» **EXERCISE BRIEF**:
Reproduce each line of the entries that carries "molybdopterin".

** Opening PROVIDED DATA block **

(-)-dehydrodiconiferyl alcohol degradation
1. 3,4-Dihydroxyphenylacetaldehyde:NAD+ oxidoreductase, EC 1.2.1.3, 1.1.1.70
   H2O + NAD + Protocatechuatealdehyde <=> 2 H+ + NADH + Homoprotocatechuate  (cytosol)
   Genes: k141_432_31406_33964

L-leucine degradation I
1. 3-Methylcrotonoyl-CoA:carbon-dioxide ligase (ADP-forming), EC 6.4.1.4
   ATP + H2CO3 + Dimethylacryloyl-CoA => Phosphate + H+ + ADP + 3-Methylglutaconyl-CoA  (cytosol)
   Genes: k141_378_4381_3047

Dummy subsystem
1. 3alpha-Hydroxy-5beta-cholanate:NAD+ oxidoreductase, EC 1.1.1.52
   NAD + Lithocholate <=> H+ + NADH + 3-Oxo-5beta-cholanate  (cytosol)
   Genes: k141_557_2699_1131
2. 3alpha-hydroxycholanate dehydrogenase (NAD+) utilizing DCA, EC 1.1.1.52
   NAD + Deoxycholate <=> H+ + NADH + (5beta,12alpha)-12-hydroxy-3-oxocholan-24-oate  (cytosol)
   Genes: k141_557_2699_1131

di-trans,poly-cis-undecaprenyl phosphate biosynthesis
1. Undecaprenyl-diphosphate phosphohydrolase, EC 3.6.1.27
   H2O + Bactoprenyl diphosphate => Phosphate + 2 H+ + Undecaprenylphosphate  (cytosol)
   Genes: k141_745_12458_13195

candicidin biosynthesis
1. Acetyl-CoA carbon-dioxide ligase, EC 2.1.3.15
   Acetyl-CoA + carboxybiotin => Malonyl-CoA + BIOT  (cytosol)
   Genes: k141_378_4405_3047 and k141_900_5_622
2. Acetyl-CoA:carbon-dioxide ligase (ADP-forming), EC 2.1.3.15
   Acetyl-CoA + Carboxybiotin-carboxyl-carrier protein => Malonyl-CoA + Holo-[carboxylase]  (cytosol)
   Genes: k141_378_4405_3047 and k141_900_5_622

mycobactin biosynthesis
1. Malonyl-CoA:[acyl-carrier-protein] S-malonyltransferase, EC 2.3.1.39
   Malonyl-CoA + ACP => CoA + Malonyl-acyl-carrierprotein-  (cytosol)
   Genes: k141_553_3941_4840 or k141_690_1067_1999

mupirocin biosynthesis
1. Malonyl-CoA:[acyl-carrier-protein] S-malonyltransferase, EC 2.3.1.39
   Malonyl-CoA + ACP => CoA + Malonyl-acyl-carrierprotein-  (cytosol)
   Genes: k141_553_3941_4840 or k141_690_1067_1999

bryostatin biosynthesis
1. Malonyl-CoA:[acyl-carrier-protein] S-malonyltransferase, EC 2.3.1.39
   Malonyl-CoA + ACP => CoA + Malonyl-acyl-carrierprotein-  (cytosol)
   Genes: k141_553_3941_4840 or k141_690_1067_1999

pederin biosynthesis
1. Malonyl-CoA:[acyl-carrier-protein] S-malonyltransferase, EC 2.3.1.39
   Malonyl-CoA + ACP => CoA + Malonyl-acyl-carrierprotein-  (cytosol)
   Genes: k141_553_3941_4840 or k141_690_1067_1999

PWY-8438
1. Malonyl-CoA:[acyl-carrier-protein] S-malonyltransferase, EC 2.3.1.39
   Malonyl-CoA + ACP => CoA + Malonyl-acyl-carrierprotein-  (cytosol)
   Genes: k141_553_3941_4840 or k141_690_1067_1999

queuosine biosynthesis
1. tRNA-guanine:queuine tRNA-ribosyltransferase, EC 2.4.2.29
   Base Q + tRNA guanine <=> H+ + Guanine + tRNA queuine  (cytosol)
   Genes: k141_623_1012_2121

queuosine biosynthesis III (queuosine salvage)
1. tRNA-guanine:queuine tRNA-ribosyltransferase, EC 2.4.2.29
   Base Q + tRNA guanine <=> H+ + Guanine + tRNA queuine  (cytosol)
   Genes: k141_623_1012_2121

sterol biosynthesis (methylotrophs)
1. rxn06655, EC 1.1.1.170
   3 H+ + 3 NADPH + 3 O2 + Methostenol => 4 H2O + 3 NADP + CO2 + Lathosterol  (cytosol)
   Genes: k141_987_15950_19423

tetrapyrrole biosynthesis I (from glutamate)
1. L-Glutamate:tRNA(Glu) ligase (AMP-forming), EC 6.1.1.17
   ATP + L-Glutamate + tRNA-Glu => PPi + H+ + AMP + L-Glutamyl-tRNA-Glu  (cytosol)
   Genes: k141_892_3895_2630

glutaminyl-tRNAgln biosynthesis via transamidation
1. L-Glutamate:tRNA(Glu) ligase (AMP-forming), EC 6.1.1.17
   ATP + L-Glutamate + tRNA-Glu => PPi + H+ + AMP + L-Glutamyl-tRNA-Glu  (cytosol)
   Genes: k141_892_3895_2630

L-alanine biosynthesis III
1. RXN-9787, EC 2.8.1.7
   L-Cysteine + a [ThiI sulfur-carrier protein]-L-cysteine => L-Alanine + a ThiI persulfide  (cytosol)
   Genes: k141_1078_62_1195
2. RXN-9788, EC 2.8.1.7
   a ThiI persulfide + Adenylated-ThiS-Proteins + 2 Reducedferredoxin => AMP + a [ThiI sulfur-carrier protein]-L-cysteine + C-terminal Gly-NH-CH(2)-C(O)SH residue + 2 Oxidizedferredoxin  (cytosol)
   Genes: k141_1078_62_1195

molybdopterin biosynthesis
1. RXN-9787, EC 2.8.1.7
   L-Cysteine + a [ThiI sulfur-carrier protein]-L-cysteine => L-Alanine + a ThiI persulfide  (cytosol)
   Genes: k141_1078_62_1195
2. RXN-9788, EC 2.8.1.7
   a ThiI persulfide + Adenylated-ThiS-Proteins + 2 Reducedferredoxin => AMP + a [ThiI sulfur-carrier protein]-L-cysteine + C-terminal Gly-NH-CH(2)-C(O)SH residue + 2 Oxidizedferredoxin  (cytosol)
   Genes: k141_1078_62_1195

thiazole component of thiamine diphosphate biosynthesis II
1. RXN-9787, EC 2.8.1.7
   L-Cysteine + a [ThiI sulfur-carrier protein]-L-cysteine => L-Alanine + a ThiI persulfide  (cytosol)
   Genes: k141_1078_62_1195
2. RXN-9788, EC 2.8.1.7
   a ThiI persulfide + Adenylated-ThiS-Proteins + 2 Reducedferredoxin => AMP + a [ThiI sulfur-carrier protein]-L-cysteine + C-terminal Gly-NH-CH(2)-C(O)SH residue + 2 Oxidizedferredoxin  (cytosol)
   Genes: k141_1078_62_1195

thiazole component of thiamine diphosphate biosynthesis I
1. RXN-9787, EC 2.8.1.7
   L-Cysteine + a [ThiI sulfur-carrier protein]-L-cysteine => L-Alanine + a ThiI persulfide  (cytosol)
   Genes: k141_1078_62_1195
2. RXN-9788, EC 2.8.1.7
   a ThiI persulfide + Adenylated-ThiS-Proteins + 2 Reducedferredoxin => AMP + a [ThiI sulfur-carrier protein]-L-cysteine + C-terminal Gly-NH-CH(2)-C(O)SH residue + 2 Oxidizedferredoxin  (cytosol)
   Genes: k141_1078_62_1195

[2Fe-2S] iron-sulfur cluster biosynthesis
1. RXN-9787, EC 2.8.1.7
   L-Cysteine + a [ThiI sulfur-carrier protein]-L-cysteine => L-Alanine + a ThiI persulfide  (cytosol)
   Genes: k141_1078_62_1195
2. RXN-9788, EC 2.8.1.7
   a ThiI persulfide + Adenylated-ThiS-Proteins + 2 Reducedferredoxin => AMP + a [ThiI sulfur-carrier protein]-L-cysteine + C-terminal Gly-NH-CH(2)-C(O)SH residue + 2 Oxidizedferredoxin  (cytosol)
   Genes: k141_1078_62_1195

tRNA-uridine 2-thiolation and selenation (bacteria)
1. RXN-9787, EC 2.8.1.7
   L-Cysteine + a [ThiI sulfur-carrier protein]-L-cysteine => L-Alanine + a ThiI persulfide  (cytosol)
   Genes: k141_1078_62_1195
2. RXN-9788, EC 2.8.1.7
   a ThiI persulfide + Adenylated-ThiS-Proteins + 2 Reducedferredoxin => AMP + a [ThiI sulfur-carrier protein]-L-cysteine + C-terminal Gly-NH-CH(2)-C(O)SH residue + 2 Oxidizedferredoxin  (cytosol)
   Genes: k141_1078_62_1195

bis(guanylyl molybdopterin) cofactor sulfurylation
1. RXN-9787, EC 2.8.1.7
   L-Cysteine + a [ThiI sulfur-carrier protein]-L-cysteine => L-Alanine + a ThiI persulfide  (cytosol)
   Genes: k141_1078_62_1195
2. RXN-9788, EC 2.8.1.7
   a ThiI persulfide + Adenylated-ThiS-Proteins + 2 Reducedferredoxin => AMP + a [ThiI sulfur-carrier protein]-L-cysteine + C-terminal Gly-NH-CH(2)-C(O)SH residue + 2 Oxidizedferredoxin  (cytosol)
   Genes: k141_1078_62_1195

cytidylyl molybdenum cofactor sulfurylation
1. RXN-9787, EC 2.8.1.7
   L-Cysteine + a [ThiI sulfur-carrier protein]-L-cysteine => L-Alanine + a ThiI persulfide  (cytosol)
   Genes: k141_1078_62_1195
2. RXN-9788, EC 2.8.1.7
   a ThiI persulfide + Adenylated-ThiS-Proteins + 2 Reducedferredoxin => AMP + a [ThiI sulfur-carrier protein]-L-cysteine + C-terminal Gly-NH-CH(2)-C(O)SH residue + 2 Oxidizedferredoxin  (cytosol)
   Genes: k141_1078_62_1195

** Closing PROVIDED DATA block **
** Opening PROVIDED DATA block **

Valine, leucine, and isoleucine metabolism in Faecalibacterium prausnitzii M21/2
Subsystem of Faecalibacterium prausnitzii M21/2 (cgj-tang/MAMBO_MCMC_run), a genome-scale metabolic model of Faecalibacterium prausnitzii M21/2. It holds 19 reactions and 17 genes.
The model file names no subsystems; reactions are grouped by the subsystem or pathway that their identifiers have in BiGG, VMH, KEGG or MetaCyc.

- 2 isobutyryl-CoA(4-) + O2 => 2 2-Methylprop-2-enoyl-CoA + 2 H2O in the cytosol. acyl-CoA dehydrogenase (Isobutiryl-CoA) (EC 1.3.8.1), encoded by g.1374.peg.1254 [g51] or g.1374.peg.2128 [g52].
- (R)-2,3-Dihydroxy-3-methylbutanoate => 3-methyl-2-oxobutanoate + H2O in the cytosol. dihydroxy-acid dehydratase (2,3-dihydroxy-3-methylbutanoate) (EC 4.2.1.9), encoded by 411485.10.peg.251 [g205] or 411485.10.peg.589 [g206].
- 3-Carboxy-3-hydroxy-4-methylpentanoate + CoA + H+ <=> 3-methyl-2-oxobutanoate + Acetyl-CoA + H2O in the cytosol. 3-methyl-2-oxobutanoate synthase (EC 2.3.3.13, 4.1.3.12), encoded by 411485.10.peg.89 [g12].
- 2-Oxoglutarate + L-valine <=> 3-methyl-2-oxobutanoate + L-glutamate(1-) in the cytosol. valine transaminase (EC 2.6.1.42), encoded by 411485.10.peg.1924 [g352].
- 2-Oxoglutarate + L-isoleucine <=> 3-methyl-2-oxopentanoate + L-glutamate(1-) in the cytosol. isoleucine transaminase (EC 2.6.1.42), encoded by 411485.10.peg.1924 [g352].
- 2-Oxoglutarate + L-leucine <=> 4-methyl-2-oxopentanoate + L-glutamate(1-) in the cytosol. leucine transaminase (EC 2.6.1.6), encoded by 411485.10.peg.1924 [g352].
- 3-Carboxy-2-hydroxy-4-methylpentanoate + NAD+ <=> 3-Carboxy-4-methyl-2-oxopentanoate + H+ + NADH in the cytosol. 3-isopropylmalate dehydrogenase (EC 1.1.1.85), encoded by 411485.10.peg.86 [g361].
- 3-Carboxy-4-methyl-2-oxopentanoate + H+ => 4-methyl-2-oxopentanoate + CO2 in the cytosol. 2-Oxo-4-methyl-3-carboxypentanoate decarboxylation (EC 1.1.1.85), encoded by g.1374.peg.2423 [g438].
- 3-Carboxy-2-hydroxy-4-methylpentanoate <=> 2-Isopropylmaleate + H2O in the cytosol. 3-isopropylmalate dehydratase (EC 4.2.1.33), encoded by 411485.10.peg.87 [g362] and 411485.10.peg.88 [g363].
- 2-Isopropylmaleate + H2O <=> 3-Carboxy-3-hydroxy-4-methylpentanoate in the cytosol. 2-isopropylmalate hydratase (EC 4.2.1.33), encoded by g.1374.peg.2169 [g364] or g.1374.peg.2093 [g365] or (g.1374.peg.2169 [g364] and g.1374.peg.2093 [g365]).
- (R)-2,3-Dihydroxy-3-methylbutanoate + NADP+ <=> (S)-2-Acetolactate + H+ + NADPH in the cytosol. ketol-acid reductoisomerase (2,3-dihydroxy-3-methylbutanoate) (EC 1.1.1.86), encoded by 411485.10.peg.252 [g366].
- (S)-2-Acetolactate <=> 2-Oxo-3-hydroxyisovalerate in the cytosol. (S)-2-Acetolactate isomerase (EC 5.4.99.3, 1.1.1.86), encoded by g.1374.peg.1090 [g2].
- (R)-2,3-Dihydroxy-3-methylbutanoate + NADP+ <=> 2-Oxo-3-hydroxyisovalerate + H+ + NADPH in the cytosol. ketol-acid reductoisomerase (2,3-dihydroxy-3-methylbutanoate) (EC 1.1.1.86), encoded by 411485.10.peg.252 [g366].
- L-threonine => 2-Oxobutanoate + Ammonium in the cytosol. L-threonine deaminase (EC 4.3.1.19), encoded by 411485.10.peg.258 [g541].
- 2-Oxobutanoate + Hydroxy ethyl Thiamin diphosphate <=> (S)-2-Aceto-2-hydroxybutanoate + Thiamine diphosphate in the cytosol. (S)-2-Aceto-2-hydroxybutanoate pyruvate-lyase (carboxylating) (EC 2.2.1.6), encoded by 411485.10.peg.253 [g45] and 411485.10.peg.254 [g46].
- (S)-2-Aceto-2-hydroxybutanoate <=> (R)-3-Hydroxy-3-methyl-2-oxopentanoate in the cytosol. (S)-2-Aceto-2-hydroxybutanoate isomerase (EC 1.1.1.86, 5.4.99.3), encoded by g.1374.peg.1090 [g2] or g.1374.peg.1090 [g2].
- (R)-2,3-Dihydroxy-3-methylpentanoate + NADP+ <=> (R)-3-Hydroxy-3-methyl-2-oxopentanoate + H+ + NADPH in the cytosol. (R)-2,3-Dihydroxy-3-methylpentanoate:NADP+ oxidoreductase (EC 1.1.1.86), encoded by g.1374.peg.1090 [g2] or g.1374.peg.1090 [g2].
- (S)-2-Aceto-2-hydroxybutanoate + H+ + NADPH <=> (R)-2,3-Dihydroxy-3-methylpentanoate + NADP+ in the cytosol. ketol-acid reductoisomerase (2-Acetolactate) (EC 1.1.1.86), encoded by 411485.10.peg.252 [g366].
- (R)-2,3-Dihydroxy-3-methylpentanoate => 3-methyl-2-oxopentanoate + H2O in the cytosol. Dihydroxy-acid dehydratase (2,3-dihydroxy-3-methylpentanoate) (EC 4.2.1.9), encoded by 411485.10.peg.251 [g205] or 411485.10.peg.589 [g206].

** Closing PROVIDED DATA block **

» **EXPECTED ANSWER**:
molybdopterin biosynthesis
bis(guanylyl molybdopterin) cofactor sulfurylation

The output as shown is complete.